■ TASK GOAL: When you reach the line with "Column: mmc2.xlsx-S8_Univariate_Cox-Gene_Name" in the data below, begin printing lines exactly, and stop once the line with "Column: mmc2.xlsx-S9_Manual_curation-Gene_Name" has been printed.

■ PROVIDED ENTRIES:

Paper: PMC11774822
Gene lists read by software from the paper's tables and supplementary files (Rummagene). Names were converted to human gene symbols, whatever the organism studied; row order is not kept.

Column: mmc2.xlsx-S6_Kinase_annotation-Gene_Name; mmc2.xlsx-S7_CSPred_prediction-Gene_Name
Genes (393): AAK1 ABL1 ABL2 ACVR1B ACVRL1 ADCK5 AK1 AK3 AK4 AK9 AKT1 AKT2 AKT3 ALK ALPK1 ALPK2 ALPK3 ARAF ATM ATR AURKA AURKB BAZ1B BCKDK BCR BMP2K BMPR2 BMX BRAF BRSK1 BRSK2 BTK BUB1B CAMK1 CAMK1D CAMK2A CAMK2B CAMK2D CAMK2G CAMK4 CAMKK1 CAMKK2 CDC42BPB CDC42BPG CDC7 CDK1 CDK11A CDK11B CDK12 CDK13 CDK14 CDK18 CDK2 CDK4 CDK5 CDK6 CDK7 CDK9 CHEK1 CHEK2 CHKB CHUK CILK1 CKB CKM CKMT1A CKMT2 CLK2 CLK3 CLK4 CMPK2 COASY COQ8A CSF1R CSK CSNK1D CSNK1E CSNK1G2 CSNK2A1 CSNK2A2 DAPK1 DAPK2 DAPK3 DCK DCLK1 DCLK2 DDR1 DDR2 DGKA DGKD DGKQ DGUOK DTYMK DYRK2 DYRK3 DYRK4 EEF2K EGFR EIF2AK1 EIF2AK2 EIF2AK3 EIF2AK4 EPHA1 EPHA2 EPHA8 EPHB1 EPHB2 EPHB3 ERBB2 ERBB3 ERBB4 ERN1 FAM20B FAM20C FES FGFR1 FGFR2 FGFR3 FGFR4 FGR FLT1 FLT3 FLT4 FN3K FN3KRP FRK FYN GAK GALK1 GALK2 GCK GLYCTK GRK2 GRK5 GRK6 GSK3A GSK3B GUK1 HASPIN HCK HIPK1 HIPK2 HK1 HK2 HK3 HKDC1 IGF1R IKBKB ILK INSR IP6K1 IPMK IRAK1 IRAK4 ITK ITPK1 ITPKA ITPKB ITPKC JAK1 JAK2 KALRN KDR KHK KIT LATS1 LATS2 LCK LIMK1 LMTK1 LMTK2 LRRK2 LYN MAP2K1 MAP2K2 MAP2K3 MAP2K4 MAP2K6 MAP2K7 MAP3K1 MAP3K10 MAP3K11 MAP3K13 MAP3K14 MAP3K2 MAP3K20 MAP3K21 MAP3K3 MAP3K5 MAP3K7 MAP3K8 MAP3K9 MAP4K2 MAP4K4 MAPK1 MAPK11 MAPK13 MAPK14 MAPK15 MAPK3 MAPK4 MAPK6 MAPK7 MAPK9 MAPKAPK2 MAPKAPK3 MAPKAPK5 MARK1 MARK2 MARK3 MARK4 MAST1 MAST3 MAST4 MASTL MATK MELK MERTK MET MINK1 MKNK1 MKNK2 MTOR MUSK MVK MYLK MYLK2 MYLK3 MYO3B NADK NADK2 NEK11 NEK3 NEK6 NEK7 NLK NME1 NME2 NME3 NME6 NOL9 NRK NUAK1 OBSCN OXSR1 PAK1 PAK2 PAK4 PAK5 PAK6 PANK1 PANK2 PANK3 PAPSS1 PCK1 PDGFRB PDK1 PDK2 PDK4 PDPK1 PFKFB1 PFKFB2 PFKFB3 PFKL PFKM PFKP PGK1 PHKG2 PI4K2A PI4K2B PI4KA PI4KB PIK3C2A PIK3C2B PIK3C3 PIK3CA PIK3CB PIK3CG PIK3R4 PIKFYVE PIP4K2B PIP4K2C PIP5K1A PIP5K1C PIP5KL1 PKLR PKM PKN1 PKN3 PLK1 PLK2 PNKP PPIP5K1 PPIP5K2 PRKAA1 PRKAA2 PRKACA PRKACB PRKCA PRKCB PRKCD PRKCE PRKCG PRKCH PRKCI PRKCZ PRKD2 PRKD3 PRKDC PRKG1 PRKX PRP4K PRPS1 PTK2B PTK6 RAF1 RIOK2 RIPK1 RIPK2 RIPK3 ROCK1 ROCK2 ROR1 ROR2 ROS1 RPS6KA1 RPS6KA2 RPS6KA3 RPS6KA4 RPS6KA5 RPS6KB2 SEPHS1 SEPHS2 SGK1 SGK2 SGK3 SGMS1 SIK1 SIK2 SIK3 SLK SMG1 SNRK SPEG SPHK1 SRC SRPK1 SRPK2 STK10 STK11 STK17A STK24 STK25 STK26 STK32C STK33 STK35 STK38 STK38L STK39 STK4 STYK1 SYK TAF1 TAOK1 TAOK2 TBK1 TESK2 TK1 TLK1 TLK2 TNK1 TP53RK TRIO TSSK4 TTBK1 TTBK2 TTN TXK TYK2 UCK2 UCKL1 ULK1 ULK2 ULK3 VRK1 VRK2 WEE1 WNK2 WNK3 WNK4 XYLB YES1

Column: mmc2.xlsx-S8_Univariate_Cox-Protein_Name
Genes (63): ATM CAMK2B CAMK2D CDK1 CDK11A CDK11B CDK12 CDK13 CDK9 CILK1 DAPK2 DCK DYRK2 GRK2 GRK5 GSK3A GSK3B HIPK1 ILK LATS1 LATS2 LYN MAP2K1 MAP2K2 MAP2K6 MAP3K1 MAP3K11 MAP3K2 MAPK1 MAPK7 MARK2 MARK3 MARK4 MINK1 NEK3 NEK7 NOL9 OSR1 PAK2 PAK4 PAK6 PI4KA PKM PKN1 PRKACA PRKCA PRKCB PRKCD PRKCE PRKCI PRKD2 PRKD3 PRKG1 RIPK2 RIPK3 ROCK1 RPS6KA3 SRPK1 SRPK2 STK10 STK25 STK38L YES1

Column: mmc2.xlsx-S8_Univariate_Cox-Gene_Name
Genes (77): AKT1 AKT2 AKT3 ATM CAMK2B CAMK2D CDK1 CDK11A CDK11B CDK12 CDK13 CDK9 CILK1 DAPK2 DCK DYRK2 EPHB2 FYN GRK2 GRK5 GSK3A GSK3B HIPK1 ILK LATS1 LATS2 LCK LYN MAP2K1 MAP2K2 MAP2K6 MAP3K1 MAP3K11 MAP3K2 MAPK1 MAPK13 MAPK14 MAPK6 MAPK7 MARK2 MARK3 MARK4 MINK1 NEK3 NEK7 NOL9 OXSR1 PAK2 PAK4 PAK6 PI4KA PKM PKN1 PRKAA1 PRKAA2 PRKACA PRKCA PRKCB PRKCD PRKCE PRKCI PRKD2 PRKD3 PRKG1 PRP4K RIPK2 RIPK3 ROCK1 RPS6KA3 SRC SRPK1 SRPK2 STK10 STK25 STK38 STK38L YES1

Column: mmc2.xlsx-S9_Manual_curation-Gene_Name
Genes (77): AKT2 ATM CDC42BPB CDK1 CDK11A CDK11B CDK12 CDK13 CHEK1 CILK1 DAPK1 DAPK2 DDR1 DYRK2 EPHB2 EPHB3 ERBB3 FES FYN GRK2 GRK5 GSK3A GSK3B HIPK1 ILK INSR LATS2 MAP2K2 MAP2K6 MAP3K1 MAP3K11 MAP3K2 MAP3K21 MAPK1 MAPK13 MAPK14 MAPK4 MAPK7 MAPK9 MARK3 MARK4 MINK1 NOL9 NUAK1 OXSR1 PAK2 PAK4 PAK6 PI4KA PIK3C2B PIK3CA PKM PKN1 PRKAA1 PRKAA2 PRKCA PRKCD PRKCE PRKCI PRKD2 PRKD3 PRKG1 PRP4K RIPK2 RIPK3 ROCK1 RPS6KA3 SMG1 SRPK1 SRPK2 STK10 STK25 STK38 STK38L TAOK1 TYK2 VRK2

--

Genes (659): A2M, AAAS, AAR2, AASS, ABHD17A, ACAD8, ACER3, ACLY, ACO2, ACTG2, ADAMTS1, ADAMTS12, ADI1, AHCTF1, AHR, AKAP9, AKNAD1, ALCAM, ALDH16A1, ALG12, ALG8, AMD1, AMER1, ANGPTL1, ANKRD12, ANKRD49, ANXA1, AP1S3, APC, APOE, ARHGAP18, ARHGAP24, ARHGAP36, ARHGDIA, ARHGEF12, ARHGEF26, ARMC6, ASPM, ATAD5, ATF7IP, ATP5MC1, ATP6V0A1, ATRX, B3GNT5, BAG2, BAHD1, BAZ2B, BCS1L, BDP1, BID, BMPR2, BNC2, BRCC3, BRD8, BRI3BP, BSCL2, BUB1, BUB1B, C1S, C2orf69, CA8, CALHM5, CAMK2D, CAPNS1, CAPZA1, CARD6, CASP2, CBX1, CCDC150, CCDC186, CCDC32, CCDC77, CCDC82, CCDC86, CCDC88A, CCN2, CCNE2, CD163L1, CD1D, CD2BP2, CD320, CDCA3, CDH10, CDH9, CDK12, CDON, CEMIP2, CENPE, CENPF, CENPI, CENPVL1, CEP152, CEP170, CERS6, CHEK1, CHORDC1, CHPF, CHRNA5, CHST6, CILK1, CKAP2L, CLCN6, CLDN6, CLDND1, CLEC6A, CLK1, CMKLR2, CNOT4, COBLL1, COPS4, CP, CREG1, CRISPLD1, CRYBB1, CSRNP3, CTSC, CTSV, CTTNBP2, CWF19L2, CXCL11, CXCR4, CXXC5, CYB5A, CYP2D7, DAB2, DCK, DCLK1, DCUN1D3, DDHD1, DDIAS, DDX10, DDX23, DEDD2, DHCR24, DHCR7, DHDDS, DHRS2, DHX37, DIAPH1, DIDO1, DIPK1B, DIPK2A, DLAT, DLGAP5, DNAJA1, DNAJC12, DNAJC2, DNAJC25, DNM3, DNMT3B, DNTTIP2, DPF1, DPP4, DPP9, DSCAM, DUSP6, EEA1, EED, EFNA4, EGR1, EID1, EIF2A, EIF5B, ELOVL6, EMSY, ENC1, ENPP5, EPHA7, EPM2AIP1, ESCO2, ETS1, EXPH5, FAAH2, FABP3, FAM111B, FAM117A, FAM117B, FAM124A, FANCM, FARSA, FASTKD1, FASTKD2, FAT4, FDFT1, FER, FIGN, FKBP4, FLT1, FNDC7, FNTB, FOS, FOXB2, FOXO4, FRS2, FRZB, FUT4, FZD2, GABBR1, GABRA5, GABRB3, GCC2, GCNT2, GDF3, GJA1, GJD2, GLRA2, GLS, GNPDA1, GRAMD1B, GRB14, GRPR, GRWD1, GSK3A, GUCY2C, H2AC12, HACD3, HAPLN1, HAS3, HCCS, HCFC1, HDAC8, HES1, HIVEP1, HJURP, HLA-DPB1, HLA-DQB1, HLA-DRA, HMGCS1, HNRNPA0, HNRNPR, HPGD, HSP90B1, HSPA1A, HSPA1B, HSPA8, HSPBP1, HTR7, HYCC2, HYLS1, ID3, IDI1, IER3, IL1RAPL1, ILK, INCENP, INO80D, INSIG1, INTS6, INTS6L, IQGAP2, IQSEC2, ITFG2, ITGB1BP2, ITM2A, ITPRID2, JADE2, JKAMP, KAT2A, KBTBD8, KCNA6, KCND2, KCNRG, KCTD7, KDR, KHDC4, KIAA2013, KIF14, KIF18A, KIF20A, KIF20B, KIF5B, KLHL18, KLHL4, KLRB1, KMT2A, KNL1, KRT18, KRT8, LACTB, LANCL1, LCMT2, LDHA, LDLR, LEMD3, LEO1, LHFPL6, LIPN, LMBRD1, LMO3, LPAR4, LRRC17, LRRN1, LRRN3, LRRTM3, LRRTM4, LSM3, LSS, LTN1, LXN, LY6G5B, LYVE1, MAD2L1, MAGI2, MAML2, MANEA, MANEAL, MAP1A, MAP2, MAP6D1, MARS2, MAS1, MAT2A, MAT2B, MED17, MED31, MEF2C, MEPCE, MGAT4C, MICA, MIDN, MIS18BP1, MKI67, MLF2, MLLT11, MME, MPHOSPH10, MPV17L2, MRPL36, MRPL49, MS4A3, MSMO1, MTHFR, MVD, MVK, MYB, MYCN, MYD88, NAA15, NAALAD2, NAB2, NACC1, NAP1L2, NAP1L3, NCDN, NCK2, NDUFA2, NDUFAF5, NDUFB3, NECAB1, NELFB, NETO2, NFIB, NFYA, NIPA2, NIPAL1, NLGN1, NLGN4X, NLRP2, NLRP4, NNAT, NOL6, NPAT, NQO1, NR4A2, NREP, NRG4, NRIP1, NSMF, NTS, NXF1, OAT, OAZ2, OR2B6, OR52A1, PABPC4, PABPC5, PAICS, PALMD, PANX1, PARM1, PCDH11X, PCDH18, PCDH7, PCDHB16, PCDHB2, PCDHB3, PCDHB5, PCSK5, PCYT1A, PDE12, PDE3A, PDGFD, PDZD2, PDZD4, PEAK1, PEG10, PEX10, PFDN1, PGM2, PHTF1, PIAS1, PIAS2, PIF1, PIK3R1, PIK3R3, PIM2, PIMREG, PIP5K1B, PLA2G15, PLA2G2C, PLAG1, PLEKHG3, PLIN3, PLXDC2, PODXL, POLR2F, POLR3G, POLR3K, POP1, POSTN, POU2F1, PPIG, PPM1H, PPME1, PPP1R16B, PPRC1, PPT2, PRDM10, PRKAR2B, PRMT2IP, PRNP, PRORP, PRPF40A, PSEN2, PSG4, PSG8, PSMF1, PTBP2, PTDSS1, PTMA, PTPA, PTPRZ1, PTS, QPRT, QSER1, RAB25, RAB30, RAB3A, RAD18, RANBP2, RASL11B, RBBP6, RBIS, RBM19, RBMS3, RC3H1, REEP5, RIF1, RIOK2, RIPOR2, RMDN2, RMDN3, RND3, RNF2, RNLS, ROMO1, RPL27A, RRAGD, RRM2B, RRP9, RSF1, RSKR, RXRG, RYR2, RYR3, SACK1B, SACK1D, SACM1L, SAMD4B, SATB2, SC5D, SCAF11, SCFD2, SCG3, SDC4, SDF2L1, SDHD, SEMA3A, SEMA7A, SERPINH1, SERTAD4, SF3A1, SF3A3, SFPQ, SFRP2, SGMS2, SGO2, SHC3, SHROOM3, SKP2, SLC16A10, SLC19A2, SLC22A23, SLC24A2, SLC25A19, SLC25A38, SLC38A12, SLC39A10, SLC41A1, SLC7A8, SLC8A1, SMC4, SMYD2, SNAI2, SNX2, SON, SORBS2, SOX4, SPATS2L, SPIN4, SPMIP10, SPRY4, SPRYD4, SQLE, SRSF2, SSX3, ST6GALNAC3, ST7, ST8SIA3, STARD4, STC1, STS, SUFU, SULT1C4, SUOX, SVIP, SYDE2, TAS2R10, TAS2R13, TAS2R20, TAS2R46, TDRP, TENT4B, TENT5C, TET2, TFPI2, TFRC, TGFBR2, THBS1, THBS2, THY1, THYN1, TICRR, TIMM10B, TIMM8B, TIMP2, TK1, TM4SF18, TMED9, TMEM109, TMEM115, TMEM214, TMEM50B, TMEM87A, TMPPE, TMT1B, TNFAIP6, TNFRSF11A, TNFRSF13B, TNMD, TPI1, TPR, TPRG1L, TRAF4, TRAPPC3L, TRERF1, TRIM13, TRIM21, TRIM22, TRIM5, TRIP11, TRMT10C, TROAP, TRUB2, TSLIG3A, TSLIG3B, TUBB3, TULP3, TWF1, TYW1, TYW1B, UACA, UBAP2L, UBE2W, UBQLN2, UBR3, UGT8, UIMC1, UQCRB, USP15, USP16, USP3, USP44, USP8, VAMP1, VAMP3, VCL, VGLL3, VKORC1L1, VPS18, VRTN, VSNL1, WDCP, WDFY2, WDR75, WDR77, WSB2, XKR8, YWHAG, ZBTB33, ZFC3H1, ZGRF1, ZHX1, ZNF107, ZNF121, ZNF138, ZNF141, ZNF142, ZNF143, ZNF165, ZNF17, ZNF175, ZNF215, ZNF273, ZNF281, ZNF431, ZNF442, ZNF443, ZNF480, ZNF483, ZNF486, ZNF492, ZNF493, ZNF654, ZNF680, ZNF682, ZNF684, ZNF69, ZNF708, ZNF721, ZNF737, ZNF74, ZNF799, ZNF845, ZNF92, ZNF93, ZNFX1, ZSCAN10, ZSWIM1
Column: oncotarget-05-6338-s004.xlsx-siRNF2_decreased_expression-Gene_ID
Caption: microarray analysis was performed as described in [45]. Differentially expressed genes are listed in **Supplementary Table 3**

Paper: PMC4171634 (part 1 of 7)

==

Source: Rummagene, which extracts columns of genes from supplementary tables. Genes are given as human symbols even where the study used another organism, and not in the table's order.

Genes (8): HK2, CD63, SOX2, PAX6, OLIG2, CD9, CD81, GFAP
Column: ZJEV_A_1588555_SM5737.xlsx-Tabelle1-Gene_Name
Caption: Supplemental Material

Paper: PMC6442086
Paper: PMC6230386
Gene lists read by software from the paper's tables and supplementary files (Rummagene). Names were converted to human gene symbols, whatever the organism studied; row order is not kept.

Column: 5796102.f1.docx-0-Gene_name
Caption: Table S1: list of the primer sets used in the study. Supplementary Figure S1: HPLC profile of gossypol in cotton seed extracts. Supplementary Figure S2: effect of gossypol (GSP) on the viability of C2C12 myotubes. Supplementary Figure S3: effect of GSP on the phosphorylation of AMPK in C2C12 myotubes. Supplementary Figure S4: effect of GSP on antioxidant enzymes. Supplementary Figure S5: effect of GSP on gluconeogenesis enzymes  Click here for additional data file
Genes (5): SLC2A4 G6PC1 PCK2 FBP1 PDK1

■ TASK RESULT:
Column: mmc2.xlsx-S8_Univariate_Cox-Gene_Name
Genes (77): AKT1 AKT2 AKT3 ATM CAMK2B CAMK2D CDK1 CDK11A CDK11B CDK12 CDK13 CDK9 CILK1 DAPK2 DCK DYRK2 EPHB2 FYN GRK2 GRK5 GSK3A GSK3B HIPK1 ILK LATS1 LATS2 LCK LYN MAP2K1 MAP2K2 MAP2K6 MAP3K1 MAP3K11 MAP3K2 MAPK1 MAPK13 MAPK14 MAPK6 MAPK7 MARK2 MARK3 MARK4 MINK1 NEK3 NEK7 NOL9 OXSR1 PAK2 PAK4 PAK6 PI4KA PKM PKN1 PRKAA1 PRKAA2 PRKACA PRKCA PRKCB PRKCD PRKCE PRKCI PRKD2 PRKD3 PRKG1 PRP4K RIPK2 RIPK3 ROCK1 RPS6KA3 SRC SRPK1 SRPK2 STK10 STK25 STK38 STK38L YES1

Column: mmc2.xlsx-S9_Manual_curation-Gene_Name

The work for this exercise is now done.